身旁是戒備森嚴的金吾衛,一只蒼蠅只怕也近不了昭順帝的身,可他的臉色,卻是越來越沉,眼中的起伏也越來越大。或許是因宴上飲了酒的緣故,眼里浮現一層紅色血絲。
頭一次,落銀在他身上感覺到了來自帝王的氣息,卻不僅僅是因為他身上的龍袍。
落銀不知道他心里在想什麼,卻也不敢貿然相詢,只得開口請退,「皇上早些歇息,勿要因此事太過憂心,民女先行告辭了。
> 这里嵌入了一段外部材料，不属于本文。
Xylene degradation in Burkholderia cenocepacia (strain MC0-3)
Subsystem of Path2Models BMID000000141051, a genome-scale metabolic model of Burkholderia cenocepacia (strain MC0-3). It holds 21 reactions and 41 genes.
The model assigns no subsystems; reactions are grouped by the KEGG pathway of their KEGG reaction. Arrows are two-way because the pipeline did not curate directions.

1. 2-Hydroxy-5-methyl-cis,cis-muconate 2-Oxo-5-methyl-cis-muconate isomerase (MNXR30526_i), EC 5.3.2.-
   2-Hydroxy-5-methyl-cis,cis-muconate <=> 5-methyl-2-oxo-3-hexene-1,6-dioate  (intracellular)
   Genes: Bcenmc03_4438 or Bcenmc03_4696 or Bcenmc03_5619 or Bcenmc03_6544

2. R05297 (MNXR55808_i), EC 4.2.1.132, 4.2.1.80
   2-Hydroxy-cis-hex-2,4-dienoate + H2O <=> 4-hydroxy-2-oxohexanoate  (intracellular)
   Genes: MetaCyc_GHD9_3357_MONOMER

3. R05298 (MNXR2998_i), EC 4.1.3.-, 4.1.3.39
   pyruvate + propanal <=> 4-hydroxy-2-oxohexanoate  (intracellular)

4. R02601 (MNXR3976_i), EC 4.2.1.-, 4.2.1.80
   H2O + 2-Hydroxy-2,4-pentadienoate <=> 4-hydroxy-2-oxopentanoate  (intracellular)
   Genes: MetaCyc_GHD9_7138_MONOMER

5. 4-hydroxy-2-oxopentanoate pyruvate-lyase (acetaldehyde-forming) (MNXR2997_i), EC 4.1.3.39
   pyruvate + acetaldehyde <=> 4-hydroxy-2-oxopentanoate  (intracellular)
   Genes: MetaCyc_GHD9_3356_MONOMER

6. R05290 (MNXR55868_i), EC 1.14.12.-, 1.14.12.10
   H(+) + NADH(2-) + p-toluate + dioxygen <=> cis-1,2-dihydroxy-4-methylcyclohexa-3,5-diene-1-carboxylate + NAD(+)  (intracellular)
   Genes: Bcenmc03_6131 or Bcenmc03_6132 or Bcenmc03_6133

7. R05291 (MNXR59820_i), EC 1.14.12.-
   H(+) + p-toluate + dioxygen + NADPH <=> cis-1,2-dihydroxy-4-methylcyclohexa-3,5-diene-1-carboxylate + NADP(+)  (intracellular)
   Genes: Bcenmc03_6131 or Bcenmc03_6132 or Bcenmc03_6133

8. cis-1,2-Dihydroxy-4-methylcyclohexa-3,5-diene-1-carboxylate:NAD+ oxidoreductase (decarboxylating) (MNXR55217_i), EC 1.3.1.67
   H(+) + NADH(2-) + CO(2) + 4-methylcatechol <=> H(+) + cis-1,2-dihydroxy-4-methylcyclohexa-3,5-diene-1-carboxylate + NAD(+)  (intracellular)
   Genes: Bcenmc03_6134

9. cis-1,2-Dihydroxy-4-methylcyclohexa-3,5-diene-1-carboxylate:NADP+ oxidoreductase (decarboxylating) (MNXR56608_i), EC 1.3.1.67
   CO(2) + NADPH + 4-methylcatechol <=> cis-1,2-dihydroxy-4-methylcyclohexa-3,5-diene-1-carboxylate + NADP(+)  (intracellular)
   Genes: Bcenmc03_6134

10. R05664 (MNXR16249_i), EC 1.2.1.28, 1.2.1.7
   H2O + m-tolualdehyde + NADP(+) <=> H(+) + H(+) + m-toluate + NADPH  (intracellular)
   Genes: Bcenmc03_2606 or Bcenmc03_6120

11. R05665 (MNXR31928_i), EC 1.14.12.-, 1.14.12.10
   H(+) + NADH(2-) + dioxygen + m-toluate <=> NAD(+) + 1,2-Dihydroxy-3-methylcyclohexa-3,5-dienecarboxylate  (intracellular)
   Genes: Bcenmc03_6131 or Bcenmc03_6132 or Bcenmc03_6133

12. 1,6-dihydroxy-5-methylcyclohexa-2,4-dienecarboxylate:NAD+ oxidoreductase (decarboxylating) (MNXR55216_i), EC 1.3.1.-
   H(+) + NAD(+) + 1,2-Dihydroxy-3-methylcyclohexa-3,5-dienecarboxylate <=> H(+) + NADH(2-) + 3-methylcatechol + CO(2)  (intracellular)
   Genes: Bcenmc03_6134

13. 1,2-Dihydroxy-6-methylcyclohexa-3,5-dienecarboxylate:NAD+ oxidoreductase (decarboxylating) (MNXR1532_i), EC 1.3.1.68
   1,6-dihydroxy-2-methylcyclohexa-2,4-diene-1-carboxylate + NAD(+) <=> NADH(2-) + 3-methylcatechol + CO(2)  (intracellular)
   Genes: Bcenmc03_6134

14. R05428 (MNXR16097_i), EC 1.14.12.-
   H(+) + NADH(2-) + dioxygen + o-toluate <=> 1,6-dihydroxy-2-methylcyclohexa-2,4-diene-1-carboxylate + NAD(+)  (intracellular)
   Genes: Bcenmc03_6131 or Bcenmc03_6132 or Bcenmc03_6133

15. 4-Methylbenzyl alcohol:NAD+ oxidoreductase (MNXR242_i), EC 1.1.1.90
   H(+) + NADH(2-) + p-tolualdehyde <=> 4-methylbenzyl alcohol + NAD(+)  (intracellular)
   Genes: Bcenmc03_6119

16. R05347 (MNXR169_i), EC 1.1.1.90
   H(+) + NADH(2-) + m-tolualdehyde <=> 3-methylbenzyl alcohol + NAD(+)  (intracellular)
   Genes: Bcenmc03_6119

17. R05348 (MNXR16033_i), EC 1.1.1.90
   H(+) + NADH(2-) + o-tolualdehyde <=> 2-Methylbenzyl alcohol + NAD(+)  (intracellular)
   Genes: Bcenmc03_6119

18. R05247 (MNXR15981_i), EC 1.13.11.-, 1.14.12.-
   H(+) + NADH(2-) + dioxygen + p-cumate <=> cis-5,6-dihydroxy-4-isopropylcyclohexa-1,3-dienecarboxylate + NAD(+)  (intracellular)
   Genes: Bcenmc03_2709 or Bcenmc03_2710 or Bcenmc03_3745 or Bcenmc03_3746 or Bcenmc03_5589 or Bcenmc03_5601 or Bcenmc03_6887

19. acetaldehyde:NAD+ oxidoreductase (CoA-acetylating) (MNXR353_i), EC 1.2.1.10
   H(+) + NADH(2-) + acetyl-CoA(4-) <=> CoA + acetaldehyde + NAD(+)  (intracellular)
   Genes: MetaCyc_GHD9_6202_MONOMER or MetaCyc_GHD9_6351_MONOMER or MetaCyc_GHD9_6366_MONOMER or MetaCyc_GHD9_6659_MONOMER or MetaCyc_GHD9_6727_MONOMER or MetaCyc_GHD9_6885_MONOMER or MetaCyc_GHD9_3458_MONOMER or MetaCyc_GHD9_3817_MONOMER or MetaCyc_GHD9_4137_MONOMER or MetaCyc_GHD9_4581_MONOMER or MetaCyc_GHD9_4672_MONOMER or MetaCyc_GHD9_5025_MONOMER or MetaCyc_GHD9_5081_MONOMER or MetaCyc_GHD9_5731_MONOMER or MetaCyc_GHD9_6030_MONOMER or MetaCyc_GHD9_152_MONOMER or MetaCyc_GHD9_1818_MONOMER or MetaCyc_GHD9_2678_MONOMER or MetaCyc_GHD9_3084_MONOMER or MetaCyc_GHD9_3164_MONOMER

20. R05663 (MNXR16248_i), EC 1.2.1.28, 1.2.1.7
   H2O + NADP(+) + o-tolualdehyde <=> H(+) + H(+) + NADPH + o-toluate  (intracellular)
   Genes: Bcenmc03_2606 or Bcenmc03_6120

21. p-Methylbenzaldehyde:NADP+ oxidoreductase (MNXR16010_i), EC 1.2.1.28, 1.2.1.7
   H2O + p-tolualdehyde + NADP(+) <=> H(+) + H(+) + p-toluate + NADPH  (intracellular)
   Genes: Bcenmc03_2606 or Bcenmc03_6120

Genes: Bcenmc03_6131, Bcenmc03_6132, Bcenmc03_6133, Bcenmc03_6134, Bcenmc03_2606, Bcenmc03_6120, Bcenmc03_6119, Bcenmc03_2709, Bcenmc03_2710, Bcenmc03_3745, Bcenmc03_3746, Bcenmc03_5589, Bcenmc03_5601, Bcenmc03_6887, Bcenmc03_4438, Bcenmc03_4696, Bcenmc03_5619, Bcenmc03_6544, MetaCyc_GHD9_3357_MONOMER, MetaCyc_GHD9_3356_MONOMER, MetaCyc_GHD9_6202_MONOMER, MetaCyc_GHD9_6351_MONOMER, MetaCyc_GHD9_6366_MONOMER, MetaCyc_GHD9_6659_MONOMER, MetaCyc_GHD9_6727_MONOMER, MetaCyc_GHD9_6885_MONOMER, MetaCyc_GHD9_3458_MONOMER, MetaCyc_GHD9_3817_MONOMER, MetaCyc_GHD9_4137_MONOMER, MetaCyc_GHD9_4581_MONOMER, MetaCyc_GHD9_4672_MONOMER, MetaCyc_GHD9_5025_MONOMER, MetaCyc_GHD9_5081_MONOMER, MetaCyc_GHD9_5731_MONOMER, MetaCyc_GHD9_6030_MONOMER, MetaCyc_GHD9_152_MONOMER, MetaCyc_GHD9_1818_MONOMER, MetaCyc_GHD9_2678_MONOMER, MetaCyc_GHD9_3084_MONOMER, MetaCyc_GHD9_3164_MONOMER, MetaCyc_GHD9_7138_MONOMER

」
卻久久沒有得到一個字的回答,落銀知道規矩,自是不能在沒得允許的情況下自顧自地離開。
良久,卻听昭順帝忽然說道︰「葉師傅,陪朕走一走吧。」
什麼?
落銀一愣,一時間有些反應不過來,卻見昭順帝已經自顧自地轉了身。
走了大約十余步的距離,他回過頭來看了一眼沒有動作的落銀,落銀見狀,只得提步跟了上去。
金吾衛們見狀,也都緊隨其後,以確保皇上的安全。
「遠遠跟著就是。」昭順帝頭也不回地對著他們吩咐道。
葉流風微微皺了皺眉頭,跟在了金吾衛後面。
若非自知敵不過這些精英中的精英們,他此刻真的怕控制不住拔劍的沖動。
昭順帝和落銀遠遠地走在前面,周圍靜默的只有腳步聲,直到將御花園轉了大半圈,昭順帝都不曾開口說過一個字。
對于僅見了他幾面的落銀來說,這樣的昭順帝實在太反常了,似乎在竭力地壓制著什麼一樣。
具體的落銀不清楚,但想來作為一個皇帝,即使不是一個明君,但諸多的束縛和壓抑,總是在所難免的,既擁有無上的權利,便要如數承擔帶來的負面影響——
「朕真的煩得很,半刻都不想在這宮里呆下去。」昭順帝忽然開了口,口氣竟然是帶了些孩子氣的任性,但卻又是那麼的真實。
平素不管如何,這樣的話他都不會說出來的。
落銀听在耳中,對昭順帝再次改觀了。
之前听外面的傳言,聖上沉浸酒色奢靡的生活,眼下看來,好像他……並不算享受這些,至少眼下是的。
落銀知道,昭順帝讓她陪著走一走,不過是因為想找一個宮外的人可以傾訴一番,而她剛好符合罷了,她只需听著就是。
昭順帝忽然加快了步伐,猛地一把拽落了頭頂上的九旒冕,大力地摔在了地上,頃刻間,珠玉亂竄,昭順帝還不解氣一樣,上前狠狠地踩踏了幾腳,最後又重重地一碾。
落銀被嚇了一跳,下意識地放輕了呼吸,這畫面看起來多少有幾分滑稽和荒謬,一個皇帝將自己的王冠踩在腳下——可置身于此,落銀的心緒卻被帶動的有些復雜。
「別人活的自在那叫安逸,而我活的自在就叫昏庸!」昭順帝仰臉大笑了幾聲,笑聲是說不出的嘲諷,「每天都像是生活在牢籠中一樣,每個人都在指點我的不是!」
可他不過是,想活的隨心一些,怎偏偏就這麼的不可饒恕!
他這一生最後悔的事情就是坐了皇帝,最自責的卻是沒辦法做一個好皇帝,他不是不自責的,可他真的不是治國的那塊料兒。
「這個國,這片江山,遲早會毀在朕的手里。」昭順帝戚然地低聲笑著,伸手一扯,竟然將龍袍給月兌了下來,不知是酒勁兒上頭還是怎地,聲音竟有幾分瘋癲,「這龍袍,誰有能耐誰來穿便是,朕寧願拱手讓人——」
落銀听皺了眉。
若非親眼所見,她應當想象不到,一位帝王竟然可以擁有這樣的心思,各人的想法和追求不盡相同,但身處的位置和背負的責任,總是無法讓人活的自在。